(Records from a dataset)

####################

## Further reactions
* Cob(II)yrinate a,c diamide => Adenosyl cobyrinate a,c diamide. 2 ATP + 2 Cob(II)yrinate a,c diamide + [Reduced NADPH---hemoprotein reductase] <=> 2 Triphosphate + 2 Adenosyl cobyrinate a,c diamide + [Oxidized NADPH---hemoprotein reductase] (R12184, EC 2.5.1.17). Catalysed by cob(I)alamin adenosyltransferase: AI20_09950, AI20_20110.
* Adenosyl cobyrinate hexaamide => Adenosyl cobinamide. ATP + Adenosyl cobyrinate hexaamide + (R)-1-Aminopropan-2-ol <=> ADP + Orthophosphate + Adenosyl cobinamide (R07302, EC 6.3.1.10). Catalysed by adenosylcobinamide-phosphate synthase: AI20_10510.
* Adenosyl cobyrinate hexaamide => Adenosyl cobinamide phosphate. Adenosyl cobyrinate hexaamide + D-1-Aminopropan-2-ol O-phosphate + ATP <=> Adenosyl cobinamide phosphate + ADP + Orthophosphate (R06529, EC 6.3.1.10). Catalysed by adenosylcobinamide-phosphate synthase: AI20_10510.
* Coproporphyrin III => Fe-coproporphyrin III. Fe-coproporphyrin III + 2 H+ <=> Coproporphyrin III + Fe2+ (R11329, EC 4.99.1.9). Catalysed by protoporphyrin/coproporphyrin ferrochelatase: AI20_06970.
* D-Fructose 6-phosphate => D-Mannose 6-phosphate. D-Mannose 6-phosphate <=> D-Fructose 6-phosphate (R00772, EC 5.3.1.8). Catalysed by mannose-6-phosphate isomerase: AI20_11970.
* D-Glucose 1-phosphate => UDP-glucose. UTP + D-Glucose 1-phosphate <=> Diphosphate + UDP-glucose (R00289, EC 2.7.7.9). Catalysed by UTP--glucose-1-phosphate uridylyltransferase: AI20_01865.
* UDP-glucose => UDP-glucuronate. UDP-glucose + H2O + 2 NAD+ <=> UDP-glucuronate + 2 NADH + 2 H+ (R00286, EC 1.1.1.22). Catalysed by UDPglucose 6-dehydrogenase: AI20_14295.
* Thiamin monophosphate => Thiamine. Thiamin monophosphate + H2O <=> Thiamine + Orthophosphate (R02135, EC 3.1.3.1). Catalysed by alkaline phosphatase: AI20_05405, AI20_05410.
* 3-Aminopropanal => beta-Alanine. 3-Aminopropanal + NAD+ + H2O <=> beta-Alanine + NADH + H+ (R00904, EC 1.2.1.3). Catalysed by aldehyde dehydrogenase (NAD+): AI20_12750.
* 8-Amino-7-(carboxyamino)nonanoate => Dethiobiotin. 8-Amino-7-(carboxyamino)nonanoate + ATP <=> Dethiobiotin + ADP + Orthophosphate (R12934, EC 6.3.3.3). Catalysed by dethiobiotin synthetase: bioD.
* Dihydrolipoylprotein => Enzyme N6-(dihydrolipoyl)lysine. Dihydrolipoylprotein + Lipoyl-carrier protein E2 <=> Glycine cleavage system H + Enzyme N6-(dihydrolipoyl)lysine (R12432, EC 2.3.1.204). Catalysed by lipoyl-[GcvH]:protein N-lipoyltransferase: AI20_12860.
* Chorismate => 4-Amino-4-deoxychorismate. Chorismate + L-Glutamine <=> 4-Amino-4-deoxychorismate + L-Glutamate (R01716, EC 2.6.1.85). Catalysed by para-aminobenzoate synthetase component II: AI20_03435; para-aminobenzoate synthetase component I: pabB (AI20_09165).
* 4-Amino-4-deoxychorismate => 4-Aminobenzoate. 4-Amino-4-deoxychorismate <=> 4-Aminobenzoate + Pyruvate (R05553, EC 4.1.3.38). Catalysed by 4-amino-4-deoxychorismate lyase: AI20_08285.
* Heme => Heme O. Heme + H2O + trans,trans-Farnesyl diphosphate <=> Heme O + Diphosphate (R07411, EC 2.5.1.141). Catalysed by heme o synthase: AI20_04715.
* GTP => 7,8-Dihydroneopterin 3'-triphosphate. GTP + H2O <=> 7,8-Dihydroneopterin 3'-triphosphate + Formate (R00424, EC 3.5.4.16). Catalysed by GTP cyclohydrolase IA: folE.
* 4-Methyl-5-(2-phosphooxyethyl)thiazole + 4-Amino-5-hydroxymethyl-2-methylpyrimidine diphosphate => Thiamin monophosphate. 4-Amino-5-hydroxymethyl-2-methylpyrimidine diphosphate + 4-Methyl-5-(2-phosphooxyethyl)thiazole <=> Diphosphate + Thiamin monophosphate (R03223, EC 2.5.1.3). Catalysed by hydroxymethylpyrimidine kinase / phosphomethylpyrimidine kinase / thiamine-phosphate diphosphorylase: AI20_17185.
* NAD+ => NADP+. ATP + NAD+ <=> ADP + NADP+ (R00104, EC 2.7.1.23). Catalysed by NAD+ kinase: ppnK (AI20_04495).
* 6-Hydroxymethyl-7,8-dihydropterin diphosphate => N-[(7,8-Dihydropterin-6-yl)methyl]-4-(beta-D-ribofuranosyl)aniline 5'-phosphate. 6-Hydroxymethyl-7,8-dihydropterin diphosphate + 4-(beta-D-Ribofuranosyl)aniline 5'-phosphate <=> N-[(7,8-Dihydropterin-6-yl)methyl]-4-(beta-D-ribofuranosyl)aniline 5'-phosphate + Diphosphate (R10339, EC 2.5.1.105). Catalysed by 7,8-dihydropterin-6-yl-methyl-4-(beta-D-ribofuranosyl)aminobenzene 5'-phosphate synthase: AI20_20690.
* Dihydrofolate <=> Folate. Dihydrofolate + NAD+ <=> Folate + NADH + H+ (R02235, EC 1.5.1.3). Catalysed by dihydrofolate reductase: AI20_02445.
* Folate => Tetrahydrofolate. Tetrahydrofolate + 2 NAD+ <=> Folate + 2 NADH + 2 H+ (R00937, EC 1.5.1.3). Catalysed by dihydrofolate reductase: AI20_02445.
* Tetrahydrofolate <=> THF-L-glutamate. ATP + Tetrahydrofolate + L-Glutamate <=> ADP + Orthophosphate + THF-L-glutamate (R00942, EC 6.3.2.17). Catalysed by dihydrofolate synthase / folylpolyglutamate synthase: AI20_06065.
* Folate => Tetrahydrofolate. Tetrahydrofolate + 2 NADP+ <=> Folate + 2 NADPH + 2 H+ (R00940, EC 1.5.1.3). Catalysed by dihydrofolate reductase: AI20_02445.
* Dihydrofolate <=> Folate. Dihydrofolate + NADP+ <=> Folate + NADPH + H+ (R02236, EC 1.5.1.3). Catalysed by dihydrofolate reductase: AI20_02445.
* UDP-glucuronate <=> UDP-D-galacturonate (R01385, EC 5.1.3.6). Catalysed by UDP-glucuronate 4-epimerase: AI20_14460.
* 4-Amino-5-hydroxymethyl-2-methylpyrimidine => 4-Amino-2-methyl-5-(phosphooxymethyl)pyrimidine. ATP + 4-Amino-5-hydroxymethyl-2-methylpyrimidine <=> ADP + 4-Amino-2-methyl-5-(phosphooxymethyl)pyrimidine (R03471, EC 2.7.1.49). Catalysed by hydroxymethylpyrimidine kinase / phosphomethylpyrimidine kinase / thiamine-phosphate diphosphorylase: AI20_17185.
* Enzyme N6-(dihydrolipoyl)lysine <=> Enzyme N6-(lipoyl)lysine. Enzyme N6-(dihydrolipoyl)lysine + NAD+ <=> Enzyme N6-(lipoyl)lysine + NADH + H+ (R07618, EC 1.8.1.4). Catalysed by dihydrolipoyl dehydrogenase: AI20_21785.
* Pyridoxal <=> Pyridoxal phosphate. ATP + Pyridoxal <=> ADP + Pyridoxal phosphate (R00174, EC 2.7.1.35). Catalysed by pyridoxine kinase: AI20_09075, AI20_13245.
* L-Methionine => S-Adenosyl-L-methionine. Orthophosphate + Diphosphate + S-Adenosyl-L-methionine <=> ATP + L-Methionine + H2O (R00177, EC 2.5.1.6). Catalysed by S-adenosylmethionine synthetase: AI20_03750.
* Nicotinamide => Nicotinate. Nicotinamide + H2O <=> Nicotinate + Ammonia (R01268, EC 3.5.1.19). Catalysed by nicotinamidase/pyrazinamidase: AI20_19990.
* Nicotinate => Nicotinate D-ribonucleotide. Nicotinate D-ribonucleotide + Diphosphate + ADP + Orthophosphate <=> Nicotinate + 5-Phospho-alpha-D-ribose 1-diphosphate + ATP + H2O + H+ (R01724, EC 6.3.4.21). Catalysed by nicotinate phosphoribosyltransferase: AI20_19985.
* Cob(I)alamin => Cobamide coenzyme. ATP + Cob(I)alamin <=> Triphosphate + Cobamide coenzyme (R01492, EC 2.5.1.17). Catalysed by cob(I)alamin adenosyltransferase: AI20_09950, AI20_20110.
* Pyridoxine <=> Pyridoxine phosphate. ATP + Pyridoxine <=> ADP + Pyridoxine phosphate (R01909, EC 2.7.1.35). Catalysed by pyridoxine kinase: AI20_09075, AI20_13245.
* 3-(4-Hydroxyphenyl)pyruvate => Homogentisate. 3-(4-Hydroxyphenyl)pyruvate + Oxygen <=> Homogentisate + CO2 (R02521, EC 1.13.11.27). Catalysed by 4-hydroxyphenylpyruvate dioxygenase: AI20_06140.
* L-Cysteine => [Enzyme]-S-sulfanylcysteine. [Enzyme]-cysteine + L-Cysteine <=> [Enzyme]-S-sulfanylcysteine + L-Alanine (R07460, EC 2.8.1.7). Catalysed by cysteine desulfurase: AI20_10315.
* Octanoic acid => [Lipoyl-carrier protein E2]-N6-octanoyl-L-lysine. ATP + Octanoic acid + Lipoyl-carrier protein E2 <=> [Lipoyl-carrier protein E2]-N6-octanoyl-L-lysine + AMP + Diphosphate (R12429, EC 6.3.1.20). Catalysed by lipoate---protein ligase: lplA (AI20_04585).
* 7,8-Dihydrobiopterin => Tetrahydrobiopterin. Tetrahydrobiopterin + NADP+ <=> 7,8-Dihydrobiopterin + NADPH + H+ (R11765, EC 1.5.1.3). Catalysed by dihydrofolate reductase: AI20_02445.
* THF-polyglutamate <=> THF-polyglutamate. ATP + THF-polyglutamate(n) + L-Glutamate <=> ADP + Orthophosphate + THF-polyglutamate(n+1) (R04241, EC 6.3.2.17). Catalysed by dihydrofolate synthase / folylpolyglutamate synthase: AI20_06065.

####################

▸ **YOUR INSTRUCTIONS**
The lines above from the one with "5'-phosphate synthase: AI20_20690." through the one with "UDP-glucuronate 4-epimerase: AI20_14460." are to be duplicated exactly, ends included, with nothing added.

▸ **EXERCISE ANSWER**
* 6-Hydroxymethyl-7,8-dihydropterin diphosphate => N-[(7,8-Dihydropterin-6-yl)methyl]-4-(beta-D-ribofuranosyl)aniline 5'-phosphate. 6-Hydroxymethyl-7,8-dihydropterin diphosphate + 4-(beta-D-Ribofuranosyl)aniline 5'-phosphate <=> N-[(7,8-Dihydropterin-6-yl)methyl]-4-(beta-D-ribofuranosyl)aniline 5'-phosphate + Diphosphate (R10339, EC 2.5.1.105). Catalysed by 7,8-dihydropterin-6-yl-methyl-4-(beta-D-ribofuranosyl)aminobenzene 5'-phosphate synthase: AI20_20690.
* Dihydrofolate <=> Folate. Dihydrofolate + NAD+ <=> Folate + NADH + H+ (R02235, EC 1.5.1.3). Catalysed by dihydrofolate reductase: AI20_02445.
* Folate => Tetrahydrofolate. Tetrahydrofolate + 2 NAD+ <=> Folate + 2 NADH + 2 H+ (R00937, EC 1.5.1.3). Catalysed by dihydrofolate reductase: AI20_02445.
* Tetrahydrofolate <=> THF-L-glutamate. ATP + Tetrahydrofolate + L-Glutamate <=> ADP + Orthophosphate + THF-L-glutamate (R00942, EC 6.3.2.17). Catalysed by dihydrofolate synthase / folylpolyglutamate synthase: AI20_06065.
* Folate => Tetrahydrofolate. Tetrahydrofolate + 2 NADP+ <=> Folate + 2 NADPH + 2 H+ (R00940, EC 1.5.1.3). Catalysed by dihydrofolate reductase: AI20_02445.
* Dihydrofolate <=> Folate. Dihydrofolate + NADP+ <=> Folate + NADPH + H+ (R02236, EC 1.5.1.3). Catalysed by dihydrofolate reductase: AI20_02445.
* UDP-glucuronate <=> UDP-D-galacturonate (R01385, EC 5.1.3.6). Catalysed by UDP-glucuronate 4-epimerase: AI20_14460.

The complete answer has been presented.